- Born: 12 May 1942 Galati, Kingdom of Romania
- Died: 1 July 2013 (aged 71) Bucharest, Romania
- Branch: Romanian Air Force
- Rank: Lieutenant Colonel
- Education: Vasile Alecsandri National College

= Dumitru Dediu =

Romanian cosmonaut

Dumitru Dediu (12 May 1942 in Galaţi – 1 July 2013) was a pilot in the Romanian Air Force and cosmonaut candidate that was assigned as the backup for Dumitru Prunariu.

==Biography==
Dumitru Dediu was born on May 12, 1942 , in the city of Galați, receiving the name Mitică Dediu at birth.

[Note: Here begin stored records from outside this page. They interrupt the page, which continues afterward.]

## De novo purine biosynthesis, PRPP + glutamine => IMP (module M00048, complete in this genome)
(1) 5-Phospho-alpha-D-ribose 1-diphosphate + L-Glutamine => 5-Phosphoribosylamine. 5-Phosphoribosylamine + Diphosphate + L-Glutamate <=> L-Glutamine + 5-Phospho-alpha-D-ribose 1-diphosphate + H2O (R01072, EC 2.4.2.14). Catalysed by amidophosphoribosyltransferase: SPYCA_1389.
(2) 5-Phosphoribosylamine => 5'-Phosphoribosylglycinamide. ATP + 5-Phosphoribosylamine + Glycine <=> ADP + Orthophosphate + 5'-Phosphoribosylglycinamide (R04144, EC 6.3.4.13). Catalysed by phosphoribosylamine---glycine ligase: purD (SPYCA_2542).
(3) 5'-Phosphoribosylglycinamide => 5'-Phosphoribosyl-N-formylglycinamide. 10-Formyltetrahydrofolate + 5'-Phosphoribosylglycinamide <=> Tetrahydrofolate + 5'-Phosphoribosyl-N-formylglycinamide (R04325, EC 2.1.2.2). Catalysed by phosphoribosylglycinamide formyltransferase 1: SPYCA_0688. Alternatively: Formate + ATP + 5'-Phosphoribosylglycinamide <=> ADP + Orthophosphate + 5'-Phosphoribosyl-N-formylglycinamide (R06974, EC 6.3.1.21). Catalysed by phosphoribosylglycinamide formyltransferase 2: purT (SPYCA_2205).
(4) 5'-Phosphoribosyl-N-formylglycinamide => 2-(Formamido)-N1-(5'-phosphoribosyl)acetamidine. ATP + 5'-Phosphoribosyl-N-formylglycinamide + L-Glutamine + H2O <=> ADP + Orthophosphate + 2-(Formamido)-N1-(5'-phosphoribosyl)acetamidine + L-Glutamate (R04463, EC 6.3.5.3). Catalysed by phosphoribosylformylglycinamidine synthase subunit PurS: SPYCA_0990; phosphoribosylformylglycinamidine synthase subunit PurQ / glutaminase: purQ (SPYCA_0991); phosphoribosylformylglycinamidine synthase subunit PurL: SPYCA_0148.
(5) 2-(Formamido)-N1-(5'-phosphoribosyl)acetamidine => Aminoimidazole ribotide. ATP + 2-(Formamido)-N1-(5'-phosphoribosyl)acetamidine <=> ADP + Orthophosphate + Aminoimidazole ribotide (R04208, EC 6.3.3.1). Catalysed by phosphoribosylformylglycinamidine cyclo-ligase: purM (SPYCA_0689).
(6) Aminoimidazole ribotide => 5-Carboxyamino-1-(5-phospho-D-ribosyl)imidazole. ATP + Aminoimidazole ribotide + HCO3- <=> ADP + Orthophosphate + 5-Carboxyamino-1-(5-phospho-D-ribosyl)imidazole (R07404, EC 6.3.4.18). Catalysed by 5-(carboxyamino)imidazole ribonucleotide synthase: SPYCA_2516.
(7) 5-Carboxyamino-1-(5-phospho-D-ribosyl)imidazole <=> 1-(5-Phospho-D-ribosyl)-5-amino-4-imidazolecarboxylate (R07405, EC 5.4.99.18). Catalysed by 5-(carboxyamino)imidazole ribonucleotide mutase: purE (SPYCA_2517).
(8) 1-(5-Phospho-D-ribosyl)-5-amino-4-imidazolecarboxylate <=> 1-(5'-Phosphoribosyl)-5-amino-4-(N-succinocarboxamide)-imidazole. ATP + 1-(5-Phospho-D-ribosyl)-5-amino-4-imidazolecarboxylate + L-Aspartate <=> ADP + Orthophosphate + 1-(5'-Phosphoribosyl)-5-amino-4-(N-succinocarboxamide)-imidazole (R04591, EC 6.3.2.6). Catalysed by phosphoribosylaminoimidazole-succinocarboxamide synthase: SPYCA_0985.
(9) 1-(5'-Phosphoribosyl)-5-amino-4-(N-succinocarboxamide)-imidazole <=> 1-(5'-Phosphoribosyl)-5-amino-4-imidazolecarboxamide. 1-(5'-Phosphoribosyl)-5-amino-4-(N-succinocarboxamide)-imidazole <=> Fumarate + 1-(5'-Phosphoribosyl)-5-amino-4-imidazolecarboxamide (R04559, EC 4.3.2.2). Catalysed by adenylosuccinate lyase: SPYCA_1588.
(10) 1-(5'-Phosphoribosyl)-5-amino-4-imidazolecarboxamide => 1-(5'-Phosphoribosyl)-5-formamido-4-imidazolecarboxamide. 10-Formyltetrahydrofolate + 1-(5'-Phosphoribosyl)-5-amino-4-imidazolecarboxamide <=> Tetrahydrofolate + 1-(5'-Phosphoribosyl)-5-formamido-4-imidazolecarboxamide (R04560, EC 2.1.2.3). Catalysed by phosphoribosylaminoimidazolecarboxamide formyltransferase / IMP cyclohydrolase: SPYCA_3440.
(11) 1-(5'-Phosphoribosyl)-5-formamido-4-imidazolecarboxamide <=> IMP. IMP + H2O <=> 1-(5'-Phosphoribosyl)-5-formamido-4-imidazolecarboxamide (R01127, EC 3.5.4.10). Catalysed by phosphoribosylaminoimidazolecarboxamide formyltransferase / IMP cyclohydrolase: SPYCA_3440.

## Guanine ribonucleotide biosynthesis, IMP => GDP,GTP (module M00050, complete in this genome)
(1) IMP => Xanthosine 5'-phosphate. IMP + NAD+ + H2O <=> Xanthosine 5'-phosphate + NADH + H+ (R01130, EC 1.1.1.205). Catalysed by IMP dehydrogenase: SPYCA_1699.
(2) Xanthosine 5'-phosphate => GMP. ATP + Xanthosine 5'-phosphate + Ammonia <=> AMP + Diphosphate + GMP (R01230, EC 6.3.5.2). Catalysed by GMP synthase (glutamine-hydrolysing): guaA (SPYCA_2140). Alternatively: ATP + Xanthosine 5'-phosphate + L-Glutamine + H2O <=> AMP + Diphosphate + GMP + L-Glutamate (R01231, EC 6.3.5.2). Catalysed by GMP synthase (glutamine-hydrolysing): guaA.
(3) GMP <=> GDP. ATP + GMP <=> ADP + GDP (R00332, EC 2.7.4.8). Catalysed by guanylate kinase: gmk (SPYCA_3545).
(4) GDP <=> GTP. ATP + GDP <=> ADP + GTP (R00330, EC 2.7.4.6). Catalysed by nucleoside-diphosphate kinase: ndk (SPYCA_0687).

## Adenine ribonucleotide biosynthesis, IMP => ADP,ATP (module M00049, complete in this genome)
(1) IMP => N6-(1,2-Dicarboxyethyl)-AMP. GTP + IMP + L-Aspartate <=> GDP + Orthophosphate + N6-(1,2-Dicarboxyethyl)-AMP (R01135, EC 6.3.4.4). Catalysed by adenylosuccinate synthase: SPYCA_0840.
(2) N6-(1,2-Dicarboxyethyl)-AMP => AMP. N6-(1,2-Dicarboxyethyl)-AMP <=> Fumarate + AMP (R01083, EC 4.3.2.2). Catalysed by adenylosuccinate lyase: SPYCA_1588.
(3) AMP <=> ADP. ATP + AMP <=> 2 ADP (R00127, EC 2.7.4.3). Catalysed by adenylate kinase: adk (SPYCA_3146).
(4) ADP <=> ATP. ATP + NDP <=> ADP + Nucleoside triphosphate (R00331, EC 2.7.4.6). Catalysed by nucleoside-diphosphate kinase: ndk.

## Deoxyribonucleotide biosynthesis, ADP/GDP/CDP/UDP => dATP/dGTP/dCTP/dUTP (module M00053, complete in this genome)
(1) ADP => dADP. dADP + Thioredoxin disulfide + H2O <=> Thioredoxin + ADP (R02017, EC 1.17.4.1). Catalysed by ribonucleoside-diphosphate reductase alpha chain: SPYCA_2035; ribonucleoside-diphosphate reductase beta chain: nrdF (SPYCA_2037).
(2) dADP <=> dATP. ATP + dADP <=> ADP + dATP (R01137, EC 2.7.4.6). Catalysed by nucleoside-diphosphate kinase: ndk.
(3) New starting compound: GDP => dGDP. dGDP + Thioredoxin disulfide + H2O <=> GDP + Thioredoxin (R02019, EC 1.17.4.1). Catalysed by ribonucleoside-diphosphate reductase alpha chain: SPYCA_2035; ribonucleoside-diphosphate reductase beta chain: nrdF.
(4) dGDP <=> dGTP. ATP + dGDP <=> ADP + dGTP (R01857, EC 2.7.4.6). Catalysed by nucleoside-diphosphate kinase: ndk.
(5) New starting compound: CDP => dCDP. dCDP + Thioredoxin disulfide + H2O <=> Thioredoxin + CDP (R02024, EC 1.17.4.1). Catalysed by ribonucleoside-diphosphate reductase alpha chain: SPYCA_2035; ribonucleoside-diphosphate reductase beta chain: nrdF.
(6) dCDP => dCTP. ATP + dCDP <=> ADP + dCTP (R02326, EC 2.7.4.6). Catalysed by nucleoside-diphosphate kinase: ndk.
(7) New starting compound: UDP => dUDP. dUDP + Thioredoxin disulfide + H2O <=> Thioredoxin + UDP (R02018, EC 1.17.4.1). Catalysed by ribonucleoside-diphosphate reductase alpha chain: SPYCA_2035; ribonucleoside-diphosphate reductase beta chain: nrdF.
(8) dUDP => dUTP. ATP + dUDP <=> ADP + dUTP (R02331, EC 2.7.4.6). Catalysed by nucleoside-diphosphate kinase: ndk.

He studied at the Vasile Alecsandri National College in Galați, from which he graduated in 1961. He then attended the "Traian Vuia" Aviation Officers School in Mediaș and later the Military Technical Academy in Bucharest, obtaining a diploma in electronics engineering.

In 1978, Dediu was selected as the backup for Dumitru Prunariu for the Soyuz 40 mission. He served in the Romanian Army and lived in Bucharest.

He died in early July 2013 after suffering from Alzheimer's disease and Parkinson's disease. He was buried on July 11, 2013.